+++ Data for review +++
Organism: Homo sapiens
Source: miEAA, GO Annotations indirect mature

microRNAs (149):
hsa-miR-1-3p, hsa-miR-1199-3p, hsa-miR-1205, hsa-miR-1207-5p, hsa-miR-1226-5p, hsa-miR-124-3p, hsa-miR-1252-5p, hsa-miR-125a-5p, hsa-miR-125b-5p, hsa-miR-1266-5p, hsa-miR-127-5p, hsa-miR-1286, hsa-miR-1292-3p, hsa-miR-133b, hsa-miR-15b-5p, hsa-miR-17-3p, hsa-miR-17-5p, hsa-miR-185-3p, hsa-miR-1908-3p, hsa-miR-1909-3p, hsa-miR-194-5p, hsa-miR-196a-5p, hsa-miR-210-3p, hsa-miR-3064-3p, hsa-miR-3065-5p,
hsa-miR-30a-5p, hsa-miR-3127-3p, hsa-miR-3144-5p, hsa-miR-3163, hsa-miR-3178, hsa-miR-3184-5p, hsa-miR-3187-3p, hsa-miR-324-3p, hsa-miR-329-5p, hsa-miR-340-5p, hsa-miR-3529-3p, hsa-miR-3648, hsa-miR-3691-3p, hsa-miR-3714, hsa-miR-374a-5p, hsa-miR-378a-3p, hsa-miR-3910, hsa-miR-3928-5p, hsa-miR-3934-3p, hsa-miR-423-5p, hsa-miR-4319, hsa-miR-4435, hsa-miR-4440, hsa-miR-4442, hsa-miR-4457,
hsa-miR-4467, hsa-miR-4476, hsa-miR-4477b, hsa-miR-4480, hsa-miR-4486, hsa-miR-4492, hsa-miR-4498, hsa-miR-4505, hsa-miR-4508, hsa-miR-4518, hsa-miR-4529-5p, hsa-miR-455-3p, hsa-miR-4688, hsa-miR-4698, hsa-miR-4701-5p, hsa-miR-4707-3p, hsa-miR-4721, hsa-miR-4722-5p, hsa-miR-4732-3p, hsa-miR-4736, hsa-miR-4743-5p, hsa-miR-4751, hsa-miR-4763-3p, hsa-miR-4786-3p, hsa-miR-486-3p,
hsa-miR-5001-5p, hsa-miR-506-3p, hsa-miR-542-5p, hsa-miR-548a-5p, hsa-miR-548ab, hsa-miR-548ad-5p, hsa-miR-548ae-5p, hsa-miR-548ak, hsa-miR-548am-5p, hsa-miR-548ap-5p, hsa-miR-548aq-5p, hsa-miR-548ar-5p, hsa-miR-548as-5p, hsa-miR-548au-5p, hsa-miR-548ay-5p, hsa-miR-548az-5p, hsa-miR-548b-5p, hsa-miR-548bb-5p, hsa-miR-548c-5p, hsa-miR-548d-5p, hsa-miR-548h-5p, hsa-miR-548i, hsa-miR-548j-5p, hsa-miR-548n, hsa-miR-548o-5p,
hsa-miR-548s, hsa-miR-548t-5p, hsa-miR-548w, hsa-miR-548y, hsa-miR-5582-5p, hsa-miR-559, hsa-miR-5787, hsa-miR-588, hsa-miR-604, hsa-miR-605-3p, hsa-miR-6076, hsa-miR-6089, hsa-miR-615-3p, hsa-miR-624-3p, hsa-miR-647, hsa-miR-657, hsa-miR-659-5p, hsa-miR-670-5p, hsa-miR-671-5p, hsa-miR-6721-5p, hsa-miR-6722-3p, hsa-miR-6734-3p, hsa-miR-6743-5p, hsa-miR-6756-3p, hsa-miR-6758-5p,
hsa-miR-6762-3p, hsa-miR-6762-5p, hsa-miR-6781-5p, hsa-miR-6797-3p, hsa-miR-6798-5p, hsa-miR-6806-3p, hsa-miR-6808-5p, hsa-miR-6830-5p, hsa-miR-6845-5p, hsa-miR-6854-5p, hsa-miR-6856-5p, hsa-miR-6869-3p, hsa-miR-6876-5p, hsa-miR-6888-5p, hsa-miR-6893-5p, hsa-miR-7108-3p, hsa-miR-762, hsa-miR-7856-5p, hsa-miR-802, hsa-miR-8063, hsa-miR-873-5p, hsa-miR-92a-3p, hsa-miR-92b-3p, hsa-miR-940

microRNA set: poly-pyrimidine tract binding (GO:0008187)
# regulation of growth hormone secretion

Organism: Danio rerio
Source: ZFIN single-gene phenotypes, by affected structure or process
Aspect: biological process

Any process that modulates the frequency, rate or extent of the regulated release of growth hormone from a cell.

Genes whose perturbation gives this phenotype (1):
- ghrl (ghrelin and obestatin prepropeptide): (disrupted) WT + MO1-ghrl ZDB-PUB-090310-14

Identifier: GO:0060123
Parent terms: is a regulation of peptide hormone secretion
Regulates: regulates growth hormone secretion
regulation of protein modification by small protein conjugation or removal (GO:1903320)
Caenorhabditis elegans, WormEnrichr library GO Biological Process AutoRIF Predicted zscore

Set type: genes predicted for the term from their co-expression with genes already linked to it

Genes (200):
acr-19, aex-6, aexr-3, arrd-17, arrd-6, B0361.4, B0563.6, C03B1.6, C03H5.6, C15H9.3, C37C3.11, C53C7.5, cab-1, cah-6, cal-2, cal-4, cdka-1, ceh-24, cha-1, cho-1, ckk-1, ckr-1, clh-2, cmk-1, cpx-1,
cpx-2, crf-1, D1005.6, daf-37, DH11.5, dhs-17, dmsr-3, dmsr-5, dmsr-6, dmsr-7, dop-1, dop-5, drn-1, eat-4, egl-21, egl-3, egl-36, egl-47, F02A9.1, F02E11.7, F10E7.9, F14B6.2, F19C6.3, F20D6.8, F22F1.3,
F23C8.13, F25E5.16, F27E5.5, F29A7.4, F40A3.7, F53A2.1, F54C9.7, F58H1.7, fbxa-152, fbxa-222, flp-1, flp-15, flp-16, flp-2, flp-21, flp-22, flp-24, flp-26, flp-4, flp-9, frpr-18, frpr-3, gar-2, glb-11, glb-2,
glb-23, glb-25, glb-29, glb-3, glb-32, glc-3, gpa-14, gpa-2, H01G02.3, H10D18.5, H35B03.1, hot-9, ins-17, jip-1, jnk-1, K03H6.5, K09E9.4, kcnl-1, kcnl-4, kvs-3, lgc-30, lgc-46, lgc-57, M02F4.9, M03C11.1,
mfsd-6, mgl-3, mihp-1, mod-1, nanp-1, ncx-4, ndrr-2, nep-26, nhr-40, nlp-1, nlp-10, nlp-11, nlp-13, nlp-15, nlp-18, nlp-3, nlp-35, nlp-55, nlp-6, nlp-7, nlp-8, nlp-9, npr-15, npr-2, npr-25,
npr-27, npr-3, npr-7, nrsn-1, nssp-10, nssp-13, nssp-15, nssp-23, nssp-3, nssp-32, nssp-33, nssp-44, nssp-60, nssp-61, nssp-64, nssp-66, nssp-70, nssp-80, odr-10, pcdr-1, pde-3, pdf-1, pdf-2, pdl-1, pghm-1,
pll-1, prhg-1, ptl-1, R02E12.4, R10E11.5, rab-3, rgs-6, sbt-1, seb-3, shw-1, sipa-1, snt-1, snt-3, snt-4, sra-37, sre-22, srsy-2, sru-14, srx-2, srx-45, ssr-2, sta-1, sto-6, str-97, sue-1,
sul-2, T01G1.2, T06F4.1, T06F4.3, T07F12.4, T11F9.1, T12A7.2, T13A10.2, T14B4.8, tbc-8, trp-2, twk-17, ubc-21, unc-1, unc-17, unc-47, VM106R.1, W05E10.5, W05H12.1, Y41D4B.1, Y43F8B.20, Y53F4B.12, ZC404.1, ZC581.9, zig-5
Organism: Homo sapiens
Source: ChEA3 tissue library, upper GI
Content: genes co-expressed with the factor in samples of this tissue

Co-expressed genes (300):
RP11-77O7.1, FOLR3, HNRNPA1P47, KISS1, AC010132.11, RPL7P15, RP11-290D2.5, RP11-395P16.1, DNAJC19P6, AC037459.4, H2AC9P, RP11-448N11.2, TAF6L, RP11-420K10.1, ORM2, RP1-130H16.18, RP5-1068B5.1, H2AC18, RAB4B-EGLN2, RP11-292B8.2, RP11-433P17.1, AC011933.2, RPL7L1P3, RP1-290I10.2, RPL7P13,
RTN4RL1, RP4-595K12.2, ZIC4, FBXO2, PFAS, AC092569.2, RPSAP73, AL691477.1, ACSBG2, RP11-589M4.4, WFIKKN1, CUZD1, TEF, RP4-791C19.1, PLPPR1, PRSS50, AGR2, A4GNT, TCP10L, TUSC2, RPL21P44, NCOA5, PTPA, NEK6, TMED6,
RPL23AP41, DDX10P1, RP5-878I13.1, RPL3P8, ADAMTSL2, RP11-1267H10.4, SPMAP2, RP3-340B19.2, RGS4, FOXA1, RP11-365O16.5, AC083899.3, CBS, CCDC134, RBMXP4, RPS3AP43, RPL7P18, ALOXE3, CHMP4C, MIR1199, HMGB1P11, RPL17P43, MTCP1, OLA1, FASTKD3,
SORD, CTU2, TPI1P2, RP11-188I24.1, MYRFL, CTC-518B2.8, RP4-576H24.4, SPATA3, RS1, MLF2, BTRC, SLC49A3, CPSF3, LRFN4, RPP25, EEF1B2P4, CTD-3074O7.11, RP11-45M22.4, PTGFR, ATIC, RLN1, UNC13D, DIPK1C, SNX18P7, EMID1,
AC112497.1, HIPK4, GALNT3, GOLT1A, SNTA1, MRPL12, KHSRP, DLD, NKX2-8, SNRPB, TOP1MT, ENTREP3, PCDHB4, CH17-13I23.1, PPIF, HS3ST5, AC241585.1, GLI4, MTMR8, RPL3P2, LGALS2, SLC7A8, UTP15, WNT7B, OR2W6P,
RPL15P20, AP1M2, DUX4L34, HSPA5, NACAP2, FOXP4, RPL23AP16, EIF3D, ZNF736P9Y, ABCB10P1, RGS9BP, AC004069.1, RPL23AP24, BNC1, TCP10L3, RP11-403P14.1, RP11-313I2.5, RP11-560O20.1, CAP1P2, TRIM77BP, RRS1, OR6C64P, CD2BP2, OR6C76, EEF1A1P7,
AC093162.5, MAEL, CDNF, AK6P1, NT5CP1, HOXC10, ART2P, ATXN2L, CALCA, NPM1P34, OR4D10, PTER, AC069282.6, EPCAM, TCP10L2, ZNF723, RPL23AP95, GINS1, RP11-404G16.2, RNF224, CHCHD2, MYBBP1A, SSTR5, CICP3, UBQLN1,
EIF3KP1, ARPC5L, CTSH, PNPT1P2, RNF19B, RP11-20I23.3, LDHA, ABCB10P3, HOXC13, FMO11P, PCNPP5, RP11-296P7.4, HMX1, OR6C6, CHCHD4P3, GPR107, DEFB126, SPR, GSTP1P1, PPP1R3C, FASTKD5, RP11-717K11.2, CLK3, OR4E1, TKT,
PDIA3, LOC102724560, PAX7, RPN2, CACNG7, ATP5MGP2, IFNA13, EIF5A, CTPS1, AC125238.2, STAT1, SATL1, TPI1P3, AP000281.1, MTND6P2, GMPPB, C1QL4, VDAC2P3, SLC39A4, LRCH2, GEMIN8P4, AKR1B10P1, RP11-599B13.9, FZD6, NUP188,
RP4-539M6.18, RP11-392A14.9, OAS3, MTSS2, ASS1P7, RPL7A, RPL36AP40, SPOCK2, PKM, RP11-12A20.4, RP5-1055C14.6, RPS26P28, SLC46A2, RPL27AP, SLC25A5P5, CPNE7, RP11-8J23.1, AC004951.5, SLC25A10, AJUBA, LAMA5, CBFB, FAM89A, OC90, TLX1,
RPL23AP44, HOXD11, PLAGL2, GNB2, NEK2P4, EIF4H, CHCHD4, MCM7, PFN1, SURF4, AC018463.5, VAX2, EGFR, DDAH1, SLC9A3P2, MRPS16, PPA1, MTX1LP, HOXD12, KRT74, CDC25A, RP5-961K14.1, RPL19P20, SPRR2G, CDH3,
MYBL2, CLNS1AP1, AC006539.3, CTD-2384B9.1, RP11-430C1.2, BNIP3P4, RANP1, PPIAP9, OR7C2, RP11-39C10.1, CYP2A6, WASF3, SNX18P12, ABHD17AP4, EN1, BX255923.2, RLN2, RABGEF1, ZC2HC1B, UQCRC2, RP11-5P18.10, AC018641.7, DHX9, AK3P3, RPL39P28

Transcription factor: FOXO6 (forkhead box O6)
Kinase: MUSK (muscle associated receptor tyrosine kinase)
Species: Homo sapiens
Database: KEA3, STRING.bind library
Content: physical partners from STRING

Interacting proteins (65):
A1BG-AS1, ACVR1B, AGRN, ALK, BDNF, BGN, BIRC6, BMP4, BMPR1A, CASK, CAV3, CHRNB1, CHRNG, COLQ, CRK, CRKL, DLG5, DOK7, DVL1, EGFLAM, FRS2, FZD1, GRAP, GRAP2, GRAPL,
GRB2, GRID2IP, IGDCC3, IRS1, IRS2, LGR5, LNX1, LRP4, MAGI3, NGF, NTF3, NTF4, PAK1, PAK2, PAK3, PAK4, PAK5, PATJ, PDZD2, PDZRN3, PLCG1, PLCG2, PTPRA, PTPRD, PTPRE,
PTPRF, PTPRS, RAPSN, RINL, SDK2, SGK3, SRC, WNT2, WNT2B, WNT3, WNT3A, WNT4, WNT5A, WNT5B, WNT7A
Organism: Homo sapiens
Source: DSigDB
Evidence: Therapeutic Target Database

Inhibitor (7):
CA1, CA12, CA14, CA2, CA4, CA6, CA9

Compound: Octyl Sulfamate
Abnormality of the pancreas
Homo sapiens, Human Phenotype Ontology gene annotations

An abnormality of the pancreas.

Identifier: HP:0001732
Parent terms: is a Abnormality of the abdominal organs
Child terms with annotated genes: Neoplasm of the pancreas (87); Abnormal pancreas morphology (110); Abnormality of pancreas physiology (195)
Further genes annotated only to more specific terms: 324

Genes with this phenotype in their diseases (17):
- ABCB11 (ATP binding cassette subfamily B member 11): Intrahepatic cholestasis of pregnancy (ORPHA:69665, very rare)
- ABCB4 (ATP binding cassette subfamily B member 4): Intrahepatic cholestasis of pregnancy (ORPHA:69665, very rare)
- ALG8 (ALG8 alpha-1,3-glucosyltransferase): Isolated polycystic liver disease (ORPHA:2924, occasional)
- ATP8B1 (ATPase phospholipid transporting 8B1): Intrahepatic cholestasis of pregnancy (ORPHA:69665, very rare)
- FGFR2 (fibroblast growth factor receptor 2): Cutis gyrata-acanthosis nigricans-craniosynostosis syndrome (ORPHA:1555, very frequent)
- HOXD13 (homeobox D13): VACTERL/VATER association (ORPHA:887, occasional)
- LRP5 (LDL receptor related protein 5): Isolated polycystic liver disease (ORPHA:2924, occasional)
- MYC (MYC proto-oncogene, bHLH transcription factor): Burkitt lymphoma (ORPHA:543, occasional)
- NPHP3 (nephrocystin 3): NPHP3-related Meckel-like syndrome (ORPHA:3032, frequent)
- NR1H4 (nuclear receptor subfamily 1 group H member 4): Intrahepatic cholestasis of pregnancy (ORPHA:69665, very rare)
- OFD1 (OFD1 centriole and centriolar satellite protein): Orofaciodigital syndrome type 1 (ORPHA:2750, occasional)
- PRKCSH (PRKCSH beta subunit of glucosidase II): Isolated polycystic liver disease (ORPHA:2924, occasional)
- RMRP (RNA component of mitochondrial RNA processing endoribonuclease): Cartilage-hair hypoplasia (ORPHA:175, very frequent)
- SEC63 (SEC63 protein translocation regulator): Isolated polycystic liver disease (ORPHA:2924, occasional)
- SKIC3 (SKI3 subunit of superkiller complex): trichohepatoenteric syndrome 1 (OMIM:222470)
- TF (transferrin): Congenital atransferrinemia (ORPHA:1195, occasional)
- UBR1 (ubiquitin protein ligase E3 component n-recognin 1): Johanson-Blizzard syndrome (ORPHA:2315, very frequent)
Organism: Homo sapiens
Source: miEAA, miRPathDB GO Biological process mature

microRNAs (101):
hsa-miR-199a-3p, hsa-miR-26a-5p, hsa-miR-221-3p, hsa-miR-184, hsa-miR-646, hsa-miR-15a-5p, hsa-miR-376c-3p, hsa-miR-892b, hsa-miR-138-5p, hsa-miR-203a-3p, hsa-miR-16-5p, hsa-miR-503-5p, hsa-miR-135a-5p, hsa-miR-625-5p, hsa-miR-31-5p, hsa-miR-204-5p, hsa-miR-206, hsa-miR-451a, hsa-miR-223-3p, hsa-miR-378a-3p, hsa-miR-133b, hsa-miR-34a-5p, hsa-miR-487b-3p, hsa-miR-148a-3p, hsa-miR-193a-3p,
hsa-miR-146a-5p, hsa-miR-625-3p, hsa-miR-130b-3p, hsa-miR-145-5p, hsa-miR-29b-3p, hsa-miR-27a-3p, hsa-miR-124-3p, hsa-miR-424-5p, hsa-miR-185-5p, hsa-miR-488-5p, hsa-miR-4678, hsa-miR-183-5p, hsa-miR-3191-5p, hsa-miR-218-5p, hsa-miR-214-3p, hsa-miR-483-3p, hsa-miR-497-5p, hsa-miR-21-5p, hsa-miR-186-5p, hsa-miR-199a-5p, hsa-miR-22-3p, hsa-miR-34c-5p, hsa-miR-195-5p, hsa-miR-181a-5p, hsa-miR-125b-5p,
hsa-miR-96-5p, hsa-miR-200c-3p, hsa-miR-574-3p, hsa-miR-140-5p, hsa-miR-29c-3p, hsa-miR-194-5p, hsa-miR-744-5p, hsa-miR-429, hsa-miR-494-3p, hsa-miR-15b-5p, hsa-miR-301a-5p, hsa-miR-146b-5p, hsa-miR-141-3p, hsa-miR-200b-3p, hsa-miR-19a-3p, hsa-miR-139-5p, hsa-miR-144-3p, hsa-miR-128-3p, hsa-miR-381-3p, hsa-miR-1277-3p, hsa-miR-205-5p, hsa-miR-155-5p, hsa-miR-6838-5p, hsa-miR-101-3p, hsa-miR-519d-3p,
hsa-miR-132-3p, hsa-miR-193b-3p, hsa-miR-107, hsa-miR-222-3p, hsa-miR-93-5p, hsa-miR-448, hsa-miR-17-5p, hsa-miR-20a-5p, hsa-miR-1-3p, hsa-miR-663a, hsa-miR-19b-3p, hsa-miR-20b-5p, hsa-miR-34a-3p, hsa-miR-200a-3p, hsa-miR-196b-3p, hsa-miR-126-3p, hsa-miR-29a-3p, hsa-miR-106b-5p, hsa-miR-300, hsa-miR-130a-3p, hsa-miR-10b-5p, hsa-miR-182-5p, hsa-miR-301b-3p, hsa-miR-106a-5p, hsa-miR-125a-5p,
hsa-miR-708-5p

microRNA set: regulation of intracellular signal transduction
Disease: Tietz syndrome
Species: Homo sapiens
Database: Orphanet rare diseases and associated genes
Description: Tietz syndrome is a genetic hypopigmentation and deafness syndrome characterized by congenital profound bilateral sensorineural hearing loss and generalized albino-like hypopigmentation of skin, eyes and hair.
Identifier: ORPHA:42665
Parent terms: is a Rare syndromic genetic deafness; is a Genetic hypopigmentation of the skin; is a Hypopigmentation of the skin

Associated genes (1):
- MITF (melanocyte inducing transcription factor): disease-causing germline mutation(s), PMID:10851256
# Broad jaw

Organism: Homo sapiens
Source: Human Phenotype Ontology gene annotations

Bigonial distance (lower facial width) more than 2 SD above the mean (objective); or an apparently increased width of the lower jaw (mandible) when viewed from the front (subjective).

Genes with this phenotype in their diseases (7):
- LRP5 (LDL receptor related protein 5): Osteosclerosis-developmental delay-craniosynostosis syndrome (ORPHA:178377, very frequent)
- SH3BP2 (SH3 domain binding protein 2): Cherubism (ORPHA:184, very frequent)
- SNIP1 (Smad nuclear interacting protein 1): psychomotor retardation, epilepsy, and craniofacial dysmorphism (OMIM:614501, 2/2)
- GPR101 (G protein-coupled receptor 101): Acromegaly (ORPHA:963, frequent)
- ANO5 (anoctamin 5): Gnathodiaphyseal dysplasia (ORPHA:53697, very frequent)
- LRP6 (LDL receptor related protein 6): autosomal dominant osteopetrosis 4 (OMIM:621449, 3/3)
- AIP (AHR interacting HSP90 co-chaperone): Acromegaly (ORPHA:963, frequent)

Identifier: HP:0012802
Synonyms: Broad lower face; Broad mandible; Wide jaw; Wide mandible
Parent terms: is a Abnormal mandible morphology
Ppara
Mus musculus, miEAA, TransmiR Transcription factors precursor

microRNAs (32):
mmu-mir-1960, mmu-mir-6978, mmu-mir-1903, mmu-mir-6392, mmu-mir-211, mmu-mir-7015, mmu-mir-208b, mmu-mir-200c, mmu-mir-6972, mmu-mir-6996, mmu-mir-7676-2, mmu-mir-6371, mmu-mir-1948, mmu-mir-101c, mmu-mir-6995, mmu-mir-6353, mmu-mir-5124a, mmu-mir-3073b, mmu-mir-6415, mmu-mir-1894, mmu-mir-193b, mmu-mir-7004, mmu-mir-7687, mmu-mir-6236, mmu-mir-7051,
mmu-mir-3073a, mmu-mir-7650, mmu-mir-499, mmu-mir-141, mmu-mir-6946, mmu-mir-5100, mmu-mir-687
+++
- Problem to work on
Starting with the line that holds "- LRP5 (LDL receptor related protein 5): Isolated" and ending with the line that holds "- NPHP3 (nephrocystin", retype every line in the data above exactly, and nothing else.

- Written solution
- LRP5 (LDL receptor related protein 5): Isolated polycystic liver disease (ORPHA:2924, occasional)
- MYC (MYC proto-oncogene, bHLH transcription factor): Burkitt lymphoma (ORPHA:543, occasional)
- NPHP3 (nephrocystin 3): NPHP3-related Meckel-like syndrome (ORPHA:3032, frequent)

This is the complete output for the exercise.